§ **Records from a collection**
Pathway figure: ERAlpha-NRF2 signalling axis promotes bicalutamide resistance in prostate cancer
Paper: The ERα-NRF2 signalling axis promotes bicalutamide resistance in prostate cancer. Lei Tian, et al. Cell Commun Signal. 2022;20:178. PMC9661764, F5
Text mining of the figure suggests these Homo sapiens genes: ERG, GCLC, ABCC2, ABCG2, ABCB1, CD44
Text mining of the figure suggests these Mus musculus genes: Erg, Gclc, Abcc2, Abcg2, Cd44, Bc1

Caption: The overall signalling pathway. ERα-induced effects of oestrogen promote the expression of NRF2 by the binding of ERα to the NRF2 promoter at the site between − 1434 and − 1417 bp. The ERα-NRF2 signalling axis enhances the sensitivity of prostate cancer cells to bicalutamide by promoting the expression of resistance-related genes
Organism: Plasmodium falciparum 3D7
Source: Malaria Parasite Metabolic Pathways (MPMP)

Proteins in the map:
- PF3D7_0925700: histone deacetylase 1
- PF3D7_0711400
- PF3D7_1008000: histone deacetylase 2
- PF3D7_1472200: histone deacetylase, putative
- PF3D7_0920800: inosine-5'-monophosphate dehydrogenase
- PF3D7_1467300: 1-deoxy-D-xylulose 5-phosphate reductoisomerase
- PF3D7_1324900: L-lactate dehydrogenase
- PF3D7_1325200: lactate dehydrogenase
- PF3D7_1439400: cytochrome b-c1 complex subunit Rieske, putative
- PF3D7_0211300: ubiquinol-cytochrome-c reductase complex assembly factor 1, putative
- PF3D7_0104400
- PF3D7_1405600: ribonucleoside-diphosphate reductase small chain, putative
- PF3D7_1437200: ribonucleoside-diphosphate reductase large subunit, putative
- PF3D7_1015800: ribonucleoside-diphosphate reductase small chain, putative
- PF3D7_1312600: 2-oxoisovalerate dehydrogenase subunit alpha, mitochondrial, putative
- PF3D7_0615100: enoyl-acyl carrier reductase
- PF3D7_0603300: dihydroorotate dehydrogenase
- PF3D7_1028100: protoporphyrinogen oxidase
- PF3D7_0611100: succinate dehydrogenase subunit 3, putative
- PF3D7_1034400: flavoprotein subunit of succinate dehydrogenase
- PF3D7_1212800: succinate dehydrogenase [ubiquinone] iron-sulfur subunit, mitochondrial
- PF3D7_1010300: succinate dehydrogenase subunit 4, putative
- PF3D7_0417200
- PF3D7_0630700: bifunctional methylenetetrahydrofolate dehydrogenase/cyclohydrolase, putative
- PF3D7_0915000
- PF3D7_1419800: glutathione reductase
- PF3D7_0923800
- PF3D7_1236800: protein-s-isoprenylcysteine o-methyltransferase
- PF3D7_0724300
- PF3D7_1344800: aspartate carbamoyltransferase
- PF3D7_1337200: 1-deoxy-D-xylulose 5-phosphate synthase
- PF3D7_1212500: glycerol-3-phosphate 1-O-acyltransferase
- PF3D7_1318200: glycerol-3-phosphate 1-O-acyltransferase, putative
- PF3D7_0508200: longevity-assurance (LAG1) protein, putative
- PF3D7_1403700: translocation associated membrane protein, putative
- PF3D7_1246100
- PF3D7_0626300: 3-oxoacyl-acyl-carrier protein synthase I/II
- PF3D7_1415700: serine palmitoyltransferase, putative
- PF3D7_0513300
- PF3D7_0512700: orotate phosphoribosyltransferase
- PF3D7_1012400: hypoxanthine-guanine phosphoribosyltransferase
- PF3D7_1128400: geranylgeranyl pyrophosphate synthase, putative
- PF3D7_0810800: hydroxymethyldihydropterin pyrophosphokinase-dihydropteroate synthase
- PF3D7_1129000
- PF3D7_1419300: glutathione S-transferase
- PF3D7_0206300
- PF3D7_1412600: deoxyhypusine synthase
- PF3D7_1242600: protein farnesyltransferase subunit alpha
- PF3D7_1147500: protein farnesyltransferase subunit beta
- PF3D7_1401800: choline kinase
- PF3D7_0625100: sphingomyelin synthase 2, putative
- PF3D7_0625000: sphingomyelin synthase 1, putative
- PF3D7_1453800: glucose-6-phosphate dehydrogenase-6-phosphogluconolactonase
- PF3D7_0937200: lysophospholipase, putative
- PF3D7_0936700: lysophospholipase, putative
- PF3D7_0102400
- PF3D7_0702200: lysophospholipase lpl20
- PF3D7_1476800: lysophospholipase, putative
- PF3D7_1476700: lysophospholipase lpl1, lpl1
- PF3D7_1354200: phosphoinositide phosphatase sac1
- PF3D7_1111600: endonuclease/exonuclease/phosphatase family protein, putative
- PF3D7_1238600: sphingomyelin phosphodiesterase
- PF3D7_1321500
- PF3D7_1470500: cgmp-specific 3',5'-cyclic phosphodiesterase delta, putative
- PF3D7_1239000
- PF3D7_0520900: S-adenosyl-L-homocysteine hydrolase adenosylhomocysteinase
- PF3D7_1472900: dihydroorotase, putative
- PF3D7_1029600: adenosine deaminase
- PF3D7_0520600: bis(5'-nucleosyl)-tetraphosphatase [asymmetrical] Ap4A hydrolase
- PF3D7_1033100: S-adenosylmethionine decarboxylase/ornithine decarboxylase
- PF3D7_1023200: orotidine 5'-phosphate decarboxylase
- PF3D7_1444800: fructose-bisphosphate aldolase
- PF3D7_1140000: carbonic anhydrase
- PF3D7_1015900: enolase
- PF3D7_1440300: delta-aminolevulinic acid dehydratase porphobilinogen synthase, HemB
- PF3D7_1323000: beta-hydroxyacyl-ACP dehydratase
- PF3D7_0623000: chorismate synthase
- PF3D7_0206700: adenylosuccinate lyase
- PF3D7_0604700: glyoxalase I-like protein gilp
- PF3D7_1113700: glyoxalase I
- PF3D7_0209300
- PF3D7_1439900: triosephosphate isomerase
- PF3D7_0318800: triosephosphate isomerase, putative
- PF3D7_0510500: topoisomerase I
- PF3D7_1433500
- PF3D7_1365600: DNA topoisomerase 6 subunit b, putative
- PF3D7_1347100: DNA topoisomerase 3
- PF3D7_1126000: threonine--tRNA ligase
- PF3D7_1367700: alanine--tRNA ligase
- PF3D7_1324800: dihydrofolate synthase/folylpolyglutamate synthase
- PF3D7_0918900: gamma-glutamylcysteine synthetase
- PF3D7_1308200: carbamoyl phosphate synthetase
- PF3D7_1354500: adenylosuccinate synthetase
- PF3D7_1012600: GMP synthase [glutamine-hydrolyzing]
- PF3D7_1469600: acetyl-coa carboxylase

Pathway name: Gold Standard for Analyzing Malaria Drug Clinical Trials

Category: Drug > Mode of action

§ **Aim of the task**
Go through the records above and copy every line with the word "chain".

§ **Solution to this task**
- PF3D7_1405600: ribonucleoside-diphosphate reductase small chain, putative
- PF3D7_1015800: ribonucleoside-diphosphate reductase small chain, putative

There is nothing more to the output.